«Твой ум подобен этому камню: он твердый и цельный. Больше в него ничего не влезет. Ты доверху набил его мыслями и эмоциями и еще считаешь, что этой полнотой стоит гордиться! – Он посмеялся нелепости такого представления. – Как тебе, должно быть, не хватало твоей старой пустой миски!»
На протяжении последующих лет Каден прилежно развивал в себе это умение, учась обустраивать пустое место внутри себя, в собственном уме. Разумеется, он не овладел им до конца – большинство монахов достигали ваниате лишь через тридцать-сорок лет практики, – но что-то у него все же получалось. Сама-ан – искусство запоминания и вызова воспоминаний – играло в практике центральную роль, это было то кайло, тот рычаг, при помощи которого хин выколупывали собственное «я». Хенг рассказал ему, что забитый до отказа ум сопротивляется новым впечатлениям, он предпочитает сам выплескиваться в окружающий мир, а не вливать этот мир в себя. Неспособность воспроизвести форму крыла дрозда, к примеру, указывала на ум, скованный бесполезными, эфемерными идеями.
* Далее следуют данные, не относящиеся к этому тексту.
MNXR159008: reaction in the MetaNetX namespace

Reaction: L-alanine + an oxidized ferredoxin [iron-sulfur] cluster = Fe(2+) + L-cysteine
Not balanced or not checked.
Compounds:
- L-alanine (MNXM1105732; chebi:57972), C3H7NO2, charge 0, SMILES C[C@H]([NH3+])C(=O)[O-]
- an oxidized ferredoxin [iron-sulfur] cluster (MNXM178; metacycM:Oxidized-ferredoxins), Fe2S2*8, charge 2, SMILES [*][*][Fe+3]1([*][*])[S-2][Fe+3]([*][*])([*][*])[S-2]1
- Fe(2+) (MNXM1370983; chebi:29033), Fe, charge 2, SMILES [Fe+2]
- L-cysteine (MNXM738068; chebi:35235), C3H7NO2S, charge 0, SMILES [NH3+][C@@H](CS)C(=O)[O-]

The same reaction in each source database:
- BiGG ISCS: L-Alanine + Oxidized ferredoxin = L-Cysteine + Fe2+ mitochondria
Category: F;N;S
Organism: Homo sapiens
Source: CancerGeneCensus, mutation type

Members (5):
1. ARID2, CASP8, FANCE, GATA3, RECQL4
BACE2: innate immunity interactions
Curated in InnateDB. Organism: Homo sapiens.

LMNA interacts with BACE2 (physical association; BACE2 dna). chromatin immunoprecipitation assay, fibroblast of dermis, dermis, PMID 24782521
A drug

[Properties]
- Formula: C39H58N2O5
- Exact mass: 634.4346
- Mol weight: 634.89

[Efficacy]
- Antihyperlipidemic, Cholesterol acyltransferase (ACAT) inhibitor

[Targets]
- SOAT

[Pathways of the targets]
- Steroid biosynthesis (hsa00100)
- Cholesterol metabolism (hsa04979)

This drug is Eldacimibe (USAN/INN).
KEGG drug D03734

[Classification]
- Target-based classification of drugs > Enzymes > Transferases (EC2) > Acyltransferases > SOAT

[Cross-references]
- CAS: 141993-70-6
- PubChem: 17397823
- LigandBox: D03734
- NIKKAJI: J2.423.532G
tRNA containing 5-aminomethyl-2-thiouridine (cpd13372) in ModelSEED biochemistry

formula C20H29N3O20P3R2S, charge -3, mass 0.0

Synonyms: tRNA containing nm5s2U

KEGG C11478

Formed in:
- H2O + O2 + tRNA containing cnm5s2U <=> H2O2 + Glyoxalate + tRNA containing 5-aminomethyl-2-thiouridine (rxn13976, EC 1.5.3.-)
Consumed in:
- S-Adenosyl-L-methionine + tRNA containing 5-aminomethyl-2-thiouridine <=> S-Adenosyl-homocysteine + H+ + tRNA containing 5-methylaminomethyl-2-thiouridylate (rxn14216, EC 2.1.1.61)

И ум был не единственным препятствием. Тело тоже болело, зудело, раздражалось, требовало мелочных удовольствий. И когда монах опустошал свой мозг от мыслей и эмоций, голос тела с готовностью заполнял освободившееся пространство. Для того чтобы заставить его замолчать, хин подолгу стояли голыми на палящем солнце, бегали босиком по снегу, целыми днями сидели в одной и той же позе со скрещенными ногами, невзирая на сведенные судорогой мускулы и стянутый узлом желудок. До тех пор пока тело посягает на ум, достижение ваниате невозможно, поэтому хин один за другим вызывали на бой желания своего тела, повергали их наземь и отбрасывали.
Практика была не легкой. Не далее как в этом же году Каден помогал монахам вытаскивать со дна ущелья тело одного из учеников. Мальчик, которому было всего лишь одиннадцать лет, упал и разбился насмерть, когда ночью пытался сбежать из монастыря. Впрочем, такие трагедии случались нечасто. Умиалы должны были знать пределы возможностей своих учеников, и тот монах, под чьим началом состоял разбившийся мальчик, был подвергнут суровому наказанию. И тем не менее рассеченные ноги, отмороженные пальцы и сломанные кости считались неизбежной частью обучения новичка на протяжении первых пяти лет, проведенных в монастыре.
Поиск ваниате, разумеется, не имел завершения, и даже старейшие монахи признавали, что встречаются с трудностями. Ум подобен глиняному горшку, выставленному под дождь. Монах может опустошать его каждый день, и тем не менее все те же надежды и тревоги, скудные телесные силы и неувядающие недуги постоянно барабанят по днищу и стекают по стенкам, наполняя его заново. Жизнь хин проходила в вечном бдении.